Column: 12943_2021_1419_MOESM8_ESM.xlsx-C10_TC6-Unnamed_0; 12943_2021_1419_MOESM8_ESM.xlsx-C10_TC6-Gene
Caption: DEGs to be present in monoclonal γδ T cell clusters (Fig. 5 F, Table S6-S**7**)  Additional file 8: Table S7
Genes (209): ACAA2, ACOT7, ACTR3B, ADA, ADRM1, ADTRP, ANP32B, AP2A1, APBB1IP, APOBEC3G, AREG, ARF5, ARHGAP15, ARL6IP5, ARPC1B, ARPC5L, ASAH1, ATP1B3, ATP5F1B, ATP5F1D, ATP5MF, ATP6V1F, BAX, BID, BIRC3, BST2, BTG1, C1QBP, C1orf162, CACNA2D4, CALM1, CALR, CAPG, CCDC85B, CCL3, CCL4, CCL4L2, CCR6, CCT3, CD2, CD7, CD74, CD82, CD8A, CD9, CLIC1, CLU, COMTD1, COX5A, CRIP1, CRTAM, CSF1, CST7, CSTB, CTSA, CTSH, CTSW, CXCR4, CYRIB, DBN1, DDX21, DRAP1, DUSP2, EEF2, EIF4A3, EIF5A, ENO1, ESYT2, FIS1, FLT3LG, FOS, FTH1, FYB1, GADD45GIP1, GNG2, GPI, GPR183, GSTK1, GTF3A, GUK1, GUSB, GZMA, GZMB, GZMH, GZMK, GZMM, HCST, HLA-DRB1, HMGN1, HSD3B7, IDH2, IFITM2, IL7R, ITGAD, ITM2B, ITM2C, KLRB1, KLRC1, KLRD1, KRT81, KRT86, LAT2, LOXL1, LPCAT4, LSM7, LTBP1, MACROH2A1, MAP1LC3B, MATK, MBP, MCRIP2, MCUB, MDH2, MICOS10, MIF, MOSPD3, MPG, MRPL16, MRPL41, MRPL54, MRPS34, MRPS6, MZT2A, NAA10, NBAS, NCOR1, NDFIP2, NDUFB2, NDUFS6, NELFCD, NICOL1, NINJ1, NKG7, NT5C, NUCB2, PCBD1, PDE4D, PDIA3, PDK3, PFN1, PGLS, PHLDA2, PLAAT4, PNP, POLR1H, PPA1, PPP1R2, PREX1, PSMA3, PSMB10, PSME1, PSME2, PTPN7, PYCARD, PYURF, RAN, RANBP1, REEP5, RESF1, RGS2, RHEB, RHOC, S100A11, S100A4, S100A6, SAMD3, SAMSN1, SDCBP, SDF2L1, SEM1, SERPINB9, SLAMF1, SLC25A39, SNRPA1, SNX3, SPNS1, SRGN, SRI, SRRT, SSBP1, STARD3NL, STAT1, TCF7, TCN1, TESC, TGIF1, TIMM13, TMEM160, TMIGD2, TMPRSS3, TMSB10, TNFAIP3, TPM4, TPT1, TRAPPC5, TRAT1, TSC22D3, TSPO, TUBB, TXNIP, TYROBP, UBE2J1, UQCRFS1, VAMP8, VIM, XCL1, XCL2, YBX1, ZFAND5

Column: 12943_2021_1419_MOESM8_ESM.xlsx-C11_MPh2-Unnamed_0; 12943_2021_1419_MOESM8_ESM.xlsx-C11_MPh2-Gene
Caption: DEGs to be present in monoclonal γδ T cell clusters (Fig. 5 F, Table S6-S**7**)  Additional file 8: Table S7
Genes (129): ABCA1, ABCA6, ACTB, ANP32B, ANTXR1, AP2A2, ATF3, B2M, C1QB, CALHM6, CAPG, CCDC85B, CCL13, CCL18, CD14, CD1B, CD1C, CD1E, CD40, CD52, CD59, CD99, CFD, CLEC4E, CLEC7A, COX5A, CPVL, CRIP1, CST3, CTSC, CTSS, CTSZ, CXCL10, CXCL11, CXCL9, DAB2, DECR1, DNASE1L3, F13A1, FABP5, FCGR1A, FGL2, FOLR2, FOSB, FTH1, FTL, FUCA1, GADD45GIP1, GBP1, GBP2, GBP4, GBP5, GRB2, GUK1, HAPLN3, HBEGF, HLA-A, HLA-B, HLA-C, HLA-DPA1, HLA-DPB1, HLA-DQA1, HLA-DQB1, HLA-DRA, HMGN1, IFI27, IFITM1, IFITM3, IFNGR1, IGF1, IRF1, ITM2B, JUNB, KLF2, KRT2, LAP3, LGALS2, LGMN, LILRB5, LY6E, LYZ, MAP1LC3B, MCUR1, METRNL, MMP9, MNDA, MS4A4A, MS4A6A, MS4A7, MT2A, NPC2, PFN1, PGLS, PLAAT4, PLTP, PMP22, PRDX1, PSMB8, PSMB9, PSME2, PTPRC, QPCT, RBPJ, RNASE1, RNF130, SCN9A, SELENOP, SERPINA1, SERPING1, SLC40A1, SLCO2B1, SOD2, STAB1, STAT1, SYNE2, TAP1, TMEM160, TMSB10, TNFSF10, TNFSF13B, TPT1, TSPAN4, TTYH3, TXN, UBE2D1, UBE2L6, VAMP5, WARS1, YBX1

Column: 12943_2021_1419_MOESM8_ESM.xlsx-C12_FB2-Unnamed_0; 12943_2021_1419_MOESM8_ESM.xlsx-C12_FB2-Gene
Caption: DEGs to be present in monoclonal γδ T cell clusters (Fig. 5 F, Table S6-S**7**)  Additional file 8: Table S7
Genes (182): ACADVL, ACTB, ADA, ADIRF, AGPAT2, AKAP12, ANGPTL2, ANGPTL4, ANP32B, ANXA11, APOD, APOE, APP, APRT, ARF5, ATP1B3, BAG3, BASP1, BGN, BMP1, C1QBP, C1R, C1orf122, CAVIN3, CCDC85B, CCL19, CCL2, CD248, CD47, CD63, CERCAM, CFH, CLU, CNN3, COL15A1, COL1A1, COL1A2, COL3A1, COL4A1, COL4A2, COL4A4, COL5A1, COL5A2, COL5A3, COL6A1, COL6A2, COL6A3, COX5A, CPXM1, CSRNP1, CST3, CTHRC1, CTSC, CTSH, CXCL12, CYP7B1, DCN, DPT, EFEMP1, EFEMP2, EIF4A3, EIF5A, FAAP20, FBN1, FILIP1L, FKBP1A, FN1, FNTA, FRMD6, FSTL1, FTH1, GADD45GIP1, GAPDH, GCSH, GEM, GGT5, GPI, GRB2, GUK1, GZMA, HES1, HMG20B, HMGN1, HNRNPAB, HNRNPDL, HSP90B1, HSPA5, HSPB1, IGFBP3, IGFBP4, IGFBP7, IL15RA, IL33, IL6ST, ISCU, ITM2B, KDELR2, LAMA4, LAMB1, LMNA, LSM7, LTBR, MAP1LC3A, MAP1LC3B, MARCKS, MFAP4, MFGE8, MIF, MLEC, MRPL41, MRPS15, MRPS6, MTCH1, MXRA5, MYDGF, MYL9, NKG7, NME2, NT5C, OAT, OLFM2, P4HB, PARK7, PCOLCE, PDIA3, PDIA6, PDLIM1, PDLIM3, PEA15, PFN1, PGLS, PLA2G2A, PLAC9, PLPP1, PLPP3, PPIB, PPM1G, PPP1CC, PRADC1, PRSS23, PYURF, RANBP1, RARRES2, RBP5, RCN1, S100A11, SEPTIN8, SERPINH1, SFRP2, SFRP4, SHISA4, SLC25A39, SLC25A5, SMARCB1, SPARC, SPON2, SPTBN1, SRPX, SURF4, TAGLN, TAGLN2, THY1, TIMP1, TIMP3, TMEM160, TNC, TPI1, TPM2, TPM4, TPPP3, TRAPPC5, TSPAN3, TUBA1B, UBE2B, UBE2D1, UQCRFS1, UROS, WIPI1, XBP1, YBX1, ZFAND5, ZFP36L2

--*--

*What to do*: Could you copy every line from the records that mentions the word "xlsx"?

*Reply to the exercise*:
Column: 12943_2021_1419_MOESM8_ESM.xlsx-C10_TC6-Unnamed_0; 12943_2021_1419_MOESM8_ESM.xlsx-C10_TC6-Gene
Column: 12943_2021_1419_MOESM8_ESM.xlsx-C11_MPh2-Unnamed_0; 12943_2021_1419_MOESM8_ESM.xlsx-C11_MPh2-Gene
Column: 12943_2021_1419_MOESM8_ESM.xlsx-C12_FB2-Unnamed_0; 12943_2021_1419_MOESM8_ESM.xlsx-C12_FB2-Gene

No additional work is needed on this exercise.